Originally published in the exhibition booklet.
There’s anger in the eyes of the women Amani Haydar paints. There is strength and sadness as well, which by all accounts, is a reflection of her own lived experiences and a theme seen in many of her works; but there’s something different, an immediacy and energy, that’s present in her most recent gallery showing – Painting Flowers at the Peacock Gallery in Auburn.
We have every reason to be angry. The women painted, the two artists responsible for the exhibit, and myself in the audience.
Haydar, a 2018 Archibald finalist and Arab-Australian painter, is known for her work reflecting her advocacy for domestic violence victims. She has spoken publicly and passionately about the 2015 murder of her mother Salwa by her father Haydar in their Bexley home. In recent months, Amani Haydar has opened a broader conversation about the murder of her grandma, her siti, by an Israeli drone.
I’ve felt a connection to Haydar’s work. Her unflinching retelling of her life has always struck me. Her descriptions gave a voice to her mother.
We have a lot in common, more than just our heritage as two Lebanese Australian women.
My grandmother, Mariam Taouk, was murdered almost four years ago by a home invader in her laundry in Jbiel, a coastal suburb of Beirut. She folded my uncle’s pants in her basement washroom and Roy Bou Toubia hit her with a pick axe.
Unlike Amani, there are no colours, beautiful floral prints and embroidery laden canvases when I think about that time.
I have been a passive audience member at previous exhibitions by Haydar, allowing myself to feel the sorrow of lost matriarchs, and now I have been gifted with rage.
Her collaboration with Ms Saffaa, a Saudi Arabian activist and muralist who has confronted issues of Saudi Arabia’s guardianship laws and human rights abuses, offers intensity in a new way that is a mixture of beauty, intricacy and rampant and merciless destruction that we have been forced to endure too many times.
In her portraiture mural, the layered mixed media canvas shows a painting of a simple brown curved vase crammed full of twigs, white open lilies and dotted pink daisies sitting neatly in front of a window framed with an ornately woven white curtain – the kind my siti would have had hanging by her bedroom window, with embroidery twirling over a sheer fabric base. Outside the window is a city of apartment buildings and sky rises destroyed and smoking. There is a fighter jet too – a reflection of the war that saw Amani’s grandmother’s death and her parents’ immigration to Sydney. Beauty coupled with anger. Under the vase sits a rebellious keffiyeh, a symbol of resistance and Palestinian solidarity.

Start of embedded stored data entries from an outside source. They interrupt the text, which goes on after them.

phenylacetate degradation I (aerobic)

Organisms with evidence: Aromatoleum evansii, Penicillium chrysogenum, Escherichia coli str. K-12 substr. MG1655, Pseudomonas sp. Y2, Saccharomyces cerevisiae, Homo sapiens, Pseudomonas putida, Pseudomonas knackmussii
Source: MetaCyc

Identifier: PWY0-321
Pathway class: Phenylacetate Degradation
Part of: superpathway of phenylethylamine degradation
Linked pathways: succinyl-CoA -> TCA cycle I (prokaryotic); phenylacetate -> phenylethylamine degradation I
Expected taxonomic range: Fungi; Bacteria

Reaction steps:
1. phenylacetate + ATP + coenzyme A => phenylacetyl-CoA + AMP + diphosphate (EC 6.2.1.30; RXN-10819)
   enzyme: phenylacetate-CoA ligase [Azoarcus evansii], encoded by paaK (Q9L9C1); activated by Mg2+ (allosteric); inhibited by Ni2+, Cu2+, Zn2+, fluoride
   enzyme: phenylacetyl-CoA ligase [Penicillium chrysogenum], encoded by phl (O74725)
2. phenylacetyl-CoA + oxygen + NADPH + H+ => 2-(1,2-epoxy-1,2-dihydrophenyl)acetyl-CoA + NADP+ + H2O (EC 1.14.13.149; RXN0-2042)
   enzyme: phenylacetyl-CoA 1,2-epoxidase [Escherichia coli], encoded by paaE (b1392) + paaA (b1388) + paaC (b1390) + paaB (b1389); cofactors: a [2Fe-2S] iron-sulfur cluster, FAD; located in cytosol
   enzyme: ring 1,2-phenylacetyl-CoA epoxidase [Pseudomonas sp. Y2], encoded by paaE (Q845J2) + paaC (Q845J4) + paaB (Q845J5) + paaA (Q845J6)
3. 2-(1,2-epoxy-1,2-dihydrophenyl)acetyl-CoA <=> 2-oxepin-2(3H)-ylideneacetyl-CoA (EC 5.3.3.18; RXN0-6510)
   enzyme: 1,2-epoxyphenylacetyl-CoA isomerase [Pseudomonas sp. Y2], encoded by paaG (Q845K1)
4. 2-oxepin-2(3H)-ylideneacetyl-CoA + H2O => 3-oxo-5,6-didehydrosuberyl-CoA semialdehyde (EC 3.3.2.12; RXNMETA-12671)
   enzyme: oxepin-CoA hydrolase [Escherichia coli], encoded by paaZ (b1387); inhibited by 2-hydroxycyclohepta-1,4,6-triene-1-carboxyl-CoA
5. 3-oxo-5,6-didehydrosuberyl-CoA semialdehyde + NADP+ + H2O => 3-oxo-5,6-didehydrosuberyl-CoA + NADPH + 2 H+ (EC 1.2.1.91; RXNMETA-12672)
   enzyme: 3-oxo-5,6-dehydrosuberyl-CoA semialdehyde dehydrogenase [Escherichia coli], encoded by paaZ (b1387)
6. 3-oxo-5,6-didehydrosuberyl-CoA + coenzyme A => trans-2,3-dehydroadipyl-coA + acetyl-CoA (EC 2.3.1.223; RXN0-6512)
   enzyme: 3-oxo-5,6-dehydrosuberyl-CoA thiolase [Escherichia coli], encoded by paaJ (b1397); located in cytosol
   enzyme: 3-oxoacyl CoA thiolase [Saccharomyces cerevisiae], encoded by POT1 (YIL160C)
   enzyme: 3-oxo-5,6-dehydrosuberyl-CoA thiolase [Pseudomonas sp. Y2], encoded by paaJ (Q845J8)
   enzyme: 3-ketoacyl-CoA thiolase, peroxisomal [Homo sapiens], encoded by ACAA1 (P09110); located in peroxisome
7. trans-2,3-dehydroadipyl-coA + H2O <=> (3S)-hydroxyadipyl-CoA (EC 4.2.1.17; RXN-2425)
   enzyme: 2,3-dehydroadipyl-CoA hydratase [Pseudomonas sp. Y2], encoded by paaF (Q845K2)
8. (3S)-hydroxyadipyl-CoA + NAD+ <=> H+ + 3-oxoadipyl-CoA + NADH (EC 1.1.1.35; RXN0-2044)
   enzyme: 3-hydroxyadipyl-CoA dehydrogenase [Escherichia coli], encoded by paaH (b1395)
9. 3-oxoadipyl-CoA + coenzyme A <=> succinyl-CoA + acetyl-CoA (EC 2.3.1.174; RXN-3641)
   enzyme: β-ketoadipyl CoA thiolase, gene not recorded (protein β-ketoadipyl CoA thiolase subunit); inhibited by Cu2+, 5-chloro-4-oxopentanoate (uncompetitive), 2-chloro-3-oxoadipate (uncompetitive), 2-hydroxy-3-oxoadipate (uncompetitive), Zn2+, hydrogen cyanide
   enzyme: 3-oxoadipyl-CoA thiolase [Pseudomonas sp. Y2], encoded by paaJ (Q845J8)
   enzyme: β-ketoadipyl-CoA thiolase [Escherichia coli], encoded by paaJ (b1397); located in cytosol
   enzyme: succinyl-CoA:acetyl-CoA C-succinyltransferase [Pseudomonas putida], encoded by pcaF (Q51956)
   enzyme: beta-ketoadipyl-CoA thiolase [Pseudomonas knackmussii], encoded by pcaF

Genes (14): paaK, phl, paaE, paaA, paaC, paaB, paaG, paaZ, paaJ, POT1, ACAA1, paaF, paaH, pcaF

Meanwhile Ms Saffaa has become most well- known for her depiction of the shumakh on the head of a woman, emblazoned with #iammyownguardian. Her street art is plastered across Saudi Arabia as a call out for female independence from tyrannical guardianship laws.
In a second piece, a mural of varied faces, the women painted and hanging on the walls have a voice of their own. They glare with burnt charcoal eyes; one is draped in a hijab a sharp purple just like the resilient Lebanese adolya flowers that line the high altitude mountain village paths, sprouting through jagged rock. Another wears a hijab in the reassuring orange of a first responder’s uniform. One has her hair painted pink like bougainvillea, which is a theme in the exhibition; Haydar uses other native Australian flowers to frame the works.
Their rage, shown with thick deliberate lines and wide eyed bold faces are focused, unlike the historic images we have of women and flowers in art; the hidden face or downturned humility of a Degas ballerina, draped in flowers.
“We wanted to create a mural as a tribute to women who have been affected by violence and it was important to me that the figures in the mural represented some of the women who are often underrepresented in conversations about gender-based violence,” Haydar said in an email to me on the eve of the exhibition’s launch.
“Having been myself a victim and a survivor of domestic violence makes this exhibition one that is very close to my heart,” Saffaa also said to me when discussing her collaboration with Haydar.
In Painting Flowers, the two Arab-Australian women, who have had violence and patriarchy impact their lives, are now firmly staring down those responsible. An image I desperately needed to see, to start my own process of healing, moving on from my grief alone.
The exhibition Painting Flowers is as fierce as it is beautiful, shaking off the ideas of women’s passivity in their victimhood. Haydar and Saffaa are telling us that women are not vases watching on as the horrors of the world happen around them – it shows that our anger is justified, and we will be heard.